Rechtsextreme Attacke: Prügel im Supermarkt

Vor zwei Jahren griffen Neonazis die Journalistin und taz-Autorin Andrea Röpke während einer Recherche an. Damals half ihr niemand. Nun wurden die Rechtsextremen vor Gericht verurteilt.

Nazis lassen sich nicht gerne fotografieren. Bild: ap

ZOSSEN taz Im Sitzungssaal I des Amtsgerichts Zossen sind am Freitag alle Plätze belegt. So viele Besucher, sagt Richter Wolfgang Böhm, kommen sonst nicht. Denn das Gericht in der brandenburgischen Gemeinde beschäftigt sich eher mit Zwangsversteigerungen von Immobilien. Doch im Saal I wird gegen Sebastian Räbiger wegen "gefährlicher Körperverletzung" verhandelt. Die Staatsanwaltschaft wirft dem Vorsitzenden der Heimattreuen Deutschen Jugend (HDJ), Sebastian Räbiger, vor, die Journalistin und taz-Autorin Andrea Röpke angegriffen und geschlagen zu haben.
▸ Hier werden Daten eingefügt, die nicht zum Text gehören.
A KEGG organism pathway
Organism: Klebsiella ornithinolytica B6 (Prokaryotes > Bacteria > Enterobacteria > Klebsiella)

Reactions:
* 2,5-Dichloro-carboxymethylenebut-2-en-4-olide => 2,5-Dichloro-4-oxohex-2-enedioate. 2,5-Dichloro-carboxymethylenebut-2-en-4-olide + H2O <=> 2,5-Dichloro-4-oxohex-2-enedioate (R06835, EC 3.1.1.45). Catalysed by carboxymethylenebutenolidase: RORB6_17750, RORB6_22210.
* cis-2-Chloro-4-carboxymethylenebut-2-en-1,4-olide => 2-Chloromaleylacetate. cis-2-Chloro-4-carboxymethylenebut-2-en-1,4-olide + H2O <=> 2-Chloromaleylacetate (R05511, EC 3.1.1.45). Catalysed by carboxymethylenebutenolidase: RORB6_17750, RORB6_22210.
* trans-4-Carboxymethylenebut-2-en-4-olide => 2-Maleylacetate. trans-4-Carboxymethylenebut-2-en-4-olide + H2O <=> 2-Maleylacetate (R06838, EC 3.1.1.45). Catalysed by carboxymethylenebutenolidase: RORB6_17750, RORB6_22210.
* 4-Chlorocatechol => 3-Chloro-cis,cis-muconate. 4-Chlorocatechol + Oxygen <=> 3-Chloro-cis,cis-muconate (R04258, EC 1.13.11.1). Catalysed by catechol 1,2-dioxygenase: RORB6_06775.
* cis-4-Carboxymethylenebut-2-en-4-olide => 2-Maleylacetate. cis-4-Carboxymethylenebut-2-en-4-olide + H2O <=> 2-Maleylacetate (R03893, EC 3.1.1.45). Catalysed by carboxymethylenebutenolidase: RORB6_17750, RORB6_22210.
* 3-Chloro-cis,cis-muconate => Protoanemonin. 3-Chloro-cis,cis-muconate <=> Protoanemonin + Hydrochloric acid + CO2 (R05390, EC 5.5.1.1). Catalysed by muconate cycloisomerase: RORB6_06785.
* Protoanemonin => cis-Acetylacrylate. Protoanemonin + H2O <=> cis-Acetylacrylate (R05510, EC 3.1.1.45). Catalysed by carboxymethylenebutenolidase: RORB6_17750, RORB6_22210.
* Tetrachlorocatechol => Tetrachloro-cis,cis-muconate. Tetrachlorocatechol + Oxygen <=> Tetrachloro-cis,cis-muconate (R09134, EC 1.13.11.1). Catalysed by catechol 1,2-dioxygenase: RORB6_06775.
* 2,3,5-Trichlorodienelactone => 2,3,5-Trichloromaleylacetate. 2,3,5-Trichlorodienelactone + H2O <=> 2,3,5-Trichloromaleylacetate (R09136, EC 3.1.1.45). Catalysed by carboxymethylenebutenolidase: RORB6_17750, RORB6_22210.

This pathway is Chlorocyclohexane and chlorobenzene degradation - Klebsiella ornithinolytica B6.
KEGG pathway ror00361
Class: Metabolism > Xenobiotics biodegradation and metabolism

Am Abend verkündet Richter Böhm dann das Urteil: Räbiger wird wegen gefährlicher Körperverletzung zu einer Geldstrafe von 100 Tagessätzen à 30 Euro verurteilt, er gilt damit als vorbestraft. Das Verfahren gegen den Mitangeklagten Friedrich Tinz wird abgetrennt. In seiner Urteilsbegründung weist der Richter ausdrücklich darauf hin, dass es sich ein politisch aktiver Mann wie Räbiger gefallen lassen müsse, wenn Journalisten investigativ recherchieren.
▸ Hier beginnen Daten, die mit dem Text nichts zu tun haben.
Model Exported from COBRA Toolbox (emilpaulitz/PCM): MetaCyc:L-arginine degradation VI (arginase 2 pathway)
Organism: Arabidopsis thaliana
3 reactions and 4 genes.

reaction | equation | compartment | EC | gene rule | PMID
R03314: (spontaneous) | L-glutamic <-> H2O, water + H+, proton + (S)-1-pyrroline-5-carboxylate | chloroplast | - | - | -
R00551: L-arginine amidinohydrolase | H2O, water + L-Arginine <-> L-Ornithine + Urea | chloroplast | 3.5.3.1 | ARGAH2 [At4g08870] | -
R00667: L-ornithine:2-oxo-acid aminotransferase | alpha-Ketoglutarate, 2-Oxoglutarate + L-Ornithine + H+, proton <-> Glutamate + L-glutamic | chloroplast | 2.6.1.13 | GRMZM2G119583_T02.CDS or GRMZM2G119583_T01.CDS or GRMZM2G005973_T01.CDS | -

Genes: ARGAH2, GRMZM2G119583_T02.CDS, GRMZM2G119583_T01.CDS, GRMZM2G005973_T01.CDS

Keine zwanzig Autominuten von Zossen entfernt liegt der Ort, in dem am 4. November 2006 Räbiger und Tinz laut Anklage zuschlugen. An jenem Tag richtete die HDJ in Blankenfelde ihren "6. Märkischen Kulturtag" aus. An die 200 Rechtsextremen kamen zu einem Gasthof in der kleinen Gemeinde südlich von Berlin. Mit einem Fotografen wollte Röpke das Treffen dokumentieren. Mehrere Rechtsextreme erkannten die beiden Journalisten. Sogleich sollen Räbiger und Tinz auf Röpke und ihren Fotografen zugelaufen sein. "Wir rannten in einen Supermarkt", berichtet Röpke, die auch für den NDR und den Blick nach Rechts arbeitet. In dem Supermarkt habe niemand geholfen, als sie mehrmals zu Boden gestoßen und ins Gesicht geschlagen worden sei. Auch ihr Fotograf sei gestoßen und gewürgt worden. "Diese Erfahrung war schon erschütternd", sagt die Journalistin Röpke.
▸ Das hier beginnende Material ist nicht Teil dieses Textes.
Other genes on the map
- 122323065: cytochrome b-c1 complex subunit Rieske, mitochondrial-like [K00411; EC 7.1.1.8]
- uqcrfs1 (122349469): cytochrome b-c1 complex subunit Rieske, mitochondrial [K00411; EC 7.1.1.8]
- CYTB (5787380): ubiquinol-cytochrome c reductase cytochrome b subunit [K00412]
- cyc1 (122347464): ubiquinol-cytochrome c reductase cytochrome c1 subunit [K00413]
- uqcrc1 (122347000): ubiquinol-cytochrome c reductase core subunit 1 [K00414]
- 122352591: cytochrome b-c1 complex subunit 2, mitochondrial [K00415]
- uqcrh (122346936): ubiquinol-cytochrome c reductase subunit 6 [K00416]
- uqcrb (122323662): ubiquinol-cytochrome c reductase subunit 7 [K00417]
- uqcrq (122358267): ubiquinol-cytochrome c reductase subunit 8 [K00418]
- uqcr10 (122340976): ubiquinol-cytochrome c reductase subunit 9 [K00419]
- uqcr11 (122324535): ubiquinol-cytochrome c reductase subunit 10 [K00420]
- scd (122333441): stearoyl-CoA desaturase (Delta-9 desaturase) [K00507; EC 1.14.19.1]
- scdb (122356872): stearoyl-CoA desaturase (Delta-9 desaturase) [K00507; EC 1.14.19.1]
- b3gat1b (122331827): galactosylgalactosylxylosylprotein 3-beta-glucuronosyltransferase 1 isoform X1 [K00735; EC 2.4.1.135]
- b3gat1a (122362903): galactosylgalactosylxylosylprotein 3-beta-glucuronosyltransferase 1 isoform X1 [K00735; EC 2.4.1.135]
- st6gal2b (122347604): beta-galactoside alpha-2,6-sialyltransferase 2b [K00779; EC 2.4.3.1]
- st6gal2a (122351575): beta-galactoside alpha-2,6-sialyltransferase 2 [K00779; EC 2.4.3.1]
- glcea (122330363): heparosan-N-sulfate-glucuronate 5-epimerase [K01793; EC 5.1.3.17]
- 122348299: heparosan-N-sulfate-glucuronate 5-epimerase [K01793; EC 5.1.3.17]
- glceb (122349241): heparosan-N-sulfate-glucuronate 5-epimerase [K01793; EC 5.1.3.17]
- ATP8 (5787379): F-type H+-transporting ATPase subunit 8 [K02125]
- ATP6 (5787384): F-type H+-transporting ATPase subunit a [K02126]
- atp5pb (122350224): F-type H+-transporting ATPase subunit b [K02127]
- atp5mc1 (122340039): F-type H+-transporting ATPase subunit c [K02128]
- atp5mc3b (122347212): F-type H+-transporting ATPase subunit c [K02128]
- atp5mc3a (122352125): F-type H+-transporting ATPase subunit c [K02128]
- atp5mf (122341268): F-type H+-transporting ATPase subunit f [K02130]
- atp5pf (122350924): F-type H+-transporting ATPase subunit 6 [K02131]
- atp5f1a (122332584): F-type H+-transporting ATPase subunit alpha [K02132]
- atp5f1b (122354400): F-type H+-transporting ATPase subunit beta [K02133; EC 7.1.2.2]
- atp5f1d (122327860): F-type H+-transporting ATPase subunit delta [K02134]
- atp5f1e (122346693): F-type H+-transporting ATPase subunit epsilon [K02135]
- atp5f1c (122342513): F-type H+-transporting ATPase subunit gamma [K02136]
- atp5po (122351524): F-type H+-transporting ATPase subunit O [K02137]
- atp5pd (122330876): F-type H+-transporting ATPase subunit d [K02138]
- atp5mg (122346172): F-type H+-transporting ATPase subunit g [K02140]
- atp6v1h (122326383): V-type proton ATPase subunit H isoform X1 [K02144]
- atp6v1ab (122330079): V-type H+-transporting ATPase subunit A [K02145; EC 7.1.2.2]
- atp6v1aa (122345220): V-type H+-transporting ATPase subunit A [K02145; EC 7.1.2.2]
- atp6v0d1 (122349228): V-type proton ATPase subunit d 1 [K02146]
- atp6v1b2b (122352670): V-type H+-transporting ATPase subunit B [K02147]
- atp6v1b2a (122361946): V-type H+-transporting ATPase subunit B [K02147]
- atp6v1c1b (122324071): V-type H+-transporting ATPase subunit C [K02148]
- 122361111: V-type H+-transporting ATPase subunit C [K02148]
- atp6v1c2 (122362169): V-type H+-transporting ATPase subunit C [K02148]
- atp6v1d (122324918): V-type H+-transporting ATPase subunit D [K02149]
- atp6v1e1a (122330991): V-type H+-transporting ATPase subunit E [K02150]
- atp6v1e1b (122343403): V-type H+-transporting ATPase subunit E [K02150]
- atp6v1f (122343521): V-type H+-transporting ATPase subunit F [K02151]
- atp6v1g1 (122345360): V-type H+-transporting ATPase subunit G [K02152]
- atp6v0e2 (122327150): V-type H+-transporting ATPase subunit e [K02153]
- atp6v0e1 (122357873): V-type H+-transporting ATPase subunit e [K02153]
- si:ch73-173p19.2 (122329997): V-type proton ATPase 116 kDa subunit a1 [K02154]
- atp6v0a1b (122330086): V-type proton ATPase 116 kDa subunit a isoform X1 [K02154]
- atp6v0a2a (122340937): V-type proton ATPase 116 kDa subunit a2 isoform X1 [K02154]
- atp6v0a1a (122341133): V-type proton ATPase 116 kDa subunit a isoform X1 [K02154]
- tcirg1a (122344937): V-type proton ATPase 116 kDa subunit a3 isoform X1 [K02154]
- atp6v0a2b (122345019): LOW QUALITY PROTEIN: V-type proton ATPase 116 kDa subunit a [K02154]
- tcirg1b (122357901): T cell immune regulator 1, ATPase H+ transporting V0 subunit a3b isoform X1 [K02154]
- atp6v0cb (122329701): ATPase H+ transporting V0 subunit cb [K02155]
- atp6v0ca (122341807): ATPase H+ transporting V0 subunit ca [K02155]
- COX1 (5787386): cytochrome c oxidase subunit 1 [K02256; EC 7.1.1.9]
- cox11 (122355098): cytochrome c oxidase assembly protein subunit 11 [K02258]
- 122351767: cytochrome c oxidase assembly protein subunit 17 [K02260]
- COX2 (5787378): cytochrome c oxidase subunit 2 [K02261]
- COX3 (5787377): cytochrome c oxidase subunit 3 [K02262]
- cox4i1 (122363058): cytochrome c oxidase subunit 4 isoform 1, mitochondrial [K02263]
- 122362498: cytochrome c oxidase subunit 5A, mitochondrial [K02264]
- 122356151: cytochrome c oxidase subunit 5B, mitochondrial [K02265]
- 122360452: cytochrome c oxidase subunit 6B1 [K02267]
- 122347511: cytochrome c oxidase subunit 6c [K02268]
- 122326201: cytochrome c oxidase subunit 7b [K02271]
- si:dkey-85n7.8 (122325069): cytochrome c oxidase subunit 8 [K02273]
- 122326092: cytochrome c oxidase subunit 8 [K02273]
- 122331081: cytochrome c oxidase subunit 8 [K02273]
- fuom (122356769): L-fucose mutarotase [K02431; EC 5.1.3.29]
- gnpda1 (122357212): glucosamine-6-phosphate deaminase [K02564; EC 3.5.99.6]
- gnpda2 (122358170): glucosamine-6-phosphate deaminase [K02564; EC 3.5.99.6]
- ndst1b (122326405): bifunctional heparan sulfate N-deacetylase/N-sulfotransferase 1b [K02576; EC 3.5.1.-, 2.8.2.8]
- ndst1a (122358099): bifunctional heparan sulfate N-deacetylase/N-sulfotransferase 1 [K02576; EC 3.5.1.-, 2.8.2.8]
- 122355686: LOW QUALITY PROTEIN: bifunctional heparan sulfate N-deacetylase/N-sulfotransferase 2-like [K02577; EC 3.5.1.-, 2.8.2.8]
- 122355837: LOW QUALITY PROTEIN: bifunctional heparan sulfate N-deacetylase/N-sulfotransferase 2-like [K02577; EC 3.5.1.-, 2.8.2.8]
- ndst2a (122356525): bifunctional heparan sulfate N-deacetylase/N-sulfotransferase 2 [K02577; EC 3.5.1.-, 2.8.2.8]
- ndst3 (122353091): bifunctional heparan sulfate N-deacetylase/N-sulfotransferase 4 [K02579; EC 3.5.1.-, 2.8.2.8]
- slc33a1 (122335092): MFS transporter, PAT family, solute carrier family 33 (acetyl-CoA transportor), member 1 [K03372; EC 2.3.1.-]
- atp6v0b (122323399): V-type proton ATPase 21 kDa proteolipid subunit [K03661]
- atp6ap1a (122328529): ATPase H+ transporting accessory protein 1a [K03662]
- 122328905: V-type proton ATPase subunit S1-like [K03662]
- 122328906: LOW QUALITY PROTEIN: V-type proton ATPase subunit S1-like [K03662]
- ndufs4 (122345873): NADH dehydrogenase (ubiquinone) Fe-S protein 4 [K03937]
- ndufs5 (122323296): NADH dehydrogenase (ubiquinone) Fe-S protein 5 [K03938]
- ndufs6 (122323246): NADH dehydrogenase (ubiquinone) Fe-S protein 6 [K03939]
- ndufv3 (122332268): NADH dehydrogenase (ubiquinone) flavoprotein 3 [K03944]
- ndufa1 (122357718): NADH dehydrogenase (ubiquinone) 1 alpha subcomplex subunit 1 [K03945]
- ndufa2 (122326929): NADH dehydrogenase (ubiquinone) 1 alpha subcomplex subunit 2 [K03946]
- ndufa3 (122360784): NADH dehydrogenase (ubiquinone) 1 alpha subcomplex subunit 3 [K03947]
- coxfa4a (122337793): NADH dehydrogenase (ubiquinone) 1 alpha subcomplex subunit 4 [K03948]
- ndufa4l2a (122351513): NADH dehydrogenase (ubiquinone) 1 alpha subcomplex subunit 4 [K03948]
- coxfa4b (122355206): NADH dehydrogenase (ubiquinone) 1 alpha subcomplex subunit 4 [K03948]
- ndufa5 (122342754): NADH dehydrogenase (ubiquinone) 1 alpha subcomplex subunit 5 [K03949]
- ndufa6 (122339756): NADH dehydrogenase (ubiquinone) 1 alpha subcomplex subunit 6 [K03950]
- ndufa7 (122350477): NADH dehydrogenase (ubiquinone) 1 alpha subcomplex subunit 7 [K03951]
- ndufa8 (122353225): NADH dehydrogenase (ubiquinone) 1 alpha subcomplex subunit 8 [K03952]
- ndufa9a (122330320): NADH dehydrogenase (ubiquinone) 1 alpha subcomplex subunit 9 [K03953]
- ndufa10 (122352169): NADH dehydrogenase (ubiquinone) 1 alpha subcomplex subunit 10 [K03954]
- ndufab1b (122339585): NADH dehydrogenase (ubiquinone) 1 alpha/beta subcomplex 1, acyl-carrier protein [K03955]
- ndufab1a (122347218): NADH dehydrogenase (ubiquinone) 1 alpha/beta subcomplex 1, acyl-carrier protein [K03955]
- ndufa11 (122353651): NADH dehydrogenase (ubiquinone) 1 alpha subcomplex subunit 11 [K03956]
- ndufb2 (122343273): NADH dehydrogenase (ubiquinone) 1 beta subcomplex subunit 2 [K03958]
- ndufb3 (122351480): NADH dehydrogenase (ubiquinone) 1 beta subcomplex subunit 3 [K03959]
- ndufb4 (122330043): NADH dehydrogenase (ubiquinone) 1 beta subcomplex subunit 4 [K03960]
- ndufb5 (122346432): NADH dehydrogenase (ubiquinone) 1 beta subcomplex subunit 5 [K03961]
- ndufb6 (122351368): NADH dehydrogenase (ubiquinone) 1 beta subcomplex subunit 6 [K03962]
- ndufb7 (122344528): NADH dehydrogenase (ubiquinone) 1 beta subcomplex subunit 7 [K03963]
- ndufb8 (122333445): NADH dehydrogenase (ubiquinone) 1 beta subcomplex subunit 8 [K03964]
- ndufb10 (122338073): NADH dehydrogenase (ubiquinone) 1 beta subcomplex subunit 10 [K03966]
- ndufc1 (122357732): NADH dehydrogenase (ubiquinone) 1 subunit C1 [K03967]
- ndufc2 (122359291): NADH dehydrogenase (ubiquinone) 1 subunit C2 [K03968]
- gpaa1 (122328441): GPI-anchor transamidase subunit GAA1 [K05289]
- pigs (122326172): GPI-anchor transamidase subunit S [K05291]
- pigt (122329012): GPI-anchor transamidase subunit T [K05292]
- pigu (122347568): GPI-anchor transamidase subunit U [K05293]
- 122347558: cytochrome c [K08738]
- b4galnt3b (122322935): beta-1,4-N-acetylgalactosaminyltransferase 3 [K09656; EC 2.4.1.244]
- b4galnt4a (122331104): N-acetyl-beta-glucosaminyl-glycoprotein 4-beta-N-acetylgalactosaminyltransferase 1 isoform X1 [K09657; EC 2.4.1.244]
- b4galnt4b (122349474): N-acetyl-beta-glucosaminyl-glycoprotein 4-beta-N-acetylgalactosaminyltransferase 1 isoform X1 [K09657; EC 2.4.1.244]
- chst8 (122323118): carbohydrate sulfotransferase 8 [K09672; EC 2.8.2.-]
- si:ch211-269c21.2 (122330529): carbohydrate sulfotransferase 8 isoform X1 [K09672; EC 2.8.2.-]
- chst10 (122348836): carbohydrate sulfotransferase 10 isoform X1 [K09674; EC 2.8.2.-]
- b3gat2 (122356224): galactosylgalactosylxylosylprotein 3-beta-glucuronosyltransferase 2 [K10157; EC 2.4.1.135]
- ndufb11 (122350283): NADH dehydrogenase (ubiquinone) 1 beta subcomplex subunit 11 [K11351]
- ndufa12 (122342697): NADH dehydrogenase (ubiquinone) 1 alpha subcomplex subunit 12 [K11352]
- pdhx (122341140): dihydrolipoamide dehydrogenase-binding protein of pyruvate dehydrogenase complex [K13997]
- si:dkey-96f10.1 (122328528): 6-phosphofructo-2-kinase / fructose-2,6-biphosphatase 1 [K19028; EC 2.7.1.105, 3.1.3.46]
- pfkfb1 (122328614): 6-phosphofructo-2-kinase / fructose-2,6-biphosphatase 1 [K19028; EC 2.7.1.105, 3.1.3.46]
- pfkfb2a (122332715): 6-phosphofructo-2-kinase / fructose-2,6-biphosphatase 2 [K19029; EC 2.7.1.105, 3.1.3.46]
- pfkfb2b (122354446): 6-phosphofructo-2-kinase / fructose-2,6-biphosphatase 2 [K19029; EC 2.7.1.105, 3.1.3.46]
- pfkfb4b (122346544): 6-phosphofructo-2-kinase / fructose-2,6-biphosphatase 4 [K19030; EC 2.7.1.105, 3.1.3.46]
- pfkfb4a (122353597): 6-phosphofructo-2-kinase / fructose-2,6-biphosphatase 4 [K19030; EC 2.7.1.105, 3.1.3.46]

"Nein, diese Frau hab ich nicht geschlagen", sagt dagegen Räbiger. Er will ihr nur hinterhergelaufen sein und gerufen haben: "Andrea, bleib stehen!" In dem Supermarkt habe er sich dann bloß deshalb vor ihr aufgebaut, weil er über das Fotografieren verärgert war. "Da ist sie wohl hingefallen", meint er und beteuert sogleich, Tinz sei nicht dabei gewesen. Tinz hatte zuvor schon knapp gesagt, "nicht beteiligt" gewesen zu sein.

Ob er nicht doch ein wenig geschubst habe, fragt der Richter bei Räbiger nach. Doch selbst als die Staatsanwaltschaft das ärztliche Attest mit den Beschreibungen der Kopf- und Oberkörperverletzungen aufgrund von "körperlicher Gewalt" anführt, streitet der Angeklagte alles ab. Er räumt nur ein: "Frau Röpke ist nicht gerade meine Freundin", und: "Ich wollte verhindern, dass sie Aufnahmen macht."

Das Bundesinnenministerium prüft seit Längerem ein Verbot der HDJ. Der Schuldspruch ist für den Verein also recht unpassend. Immerhin interessierte sich auch braune Prominenz, wie der mecklenburg-vorpommerische NPD-Landtagsabgeordnete Tino Müller, für den Prozess.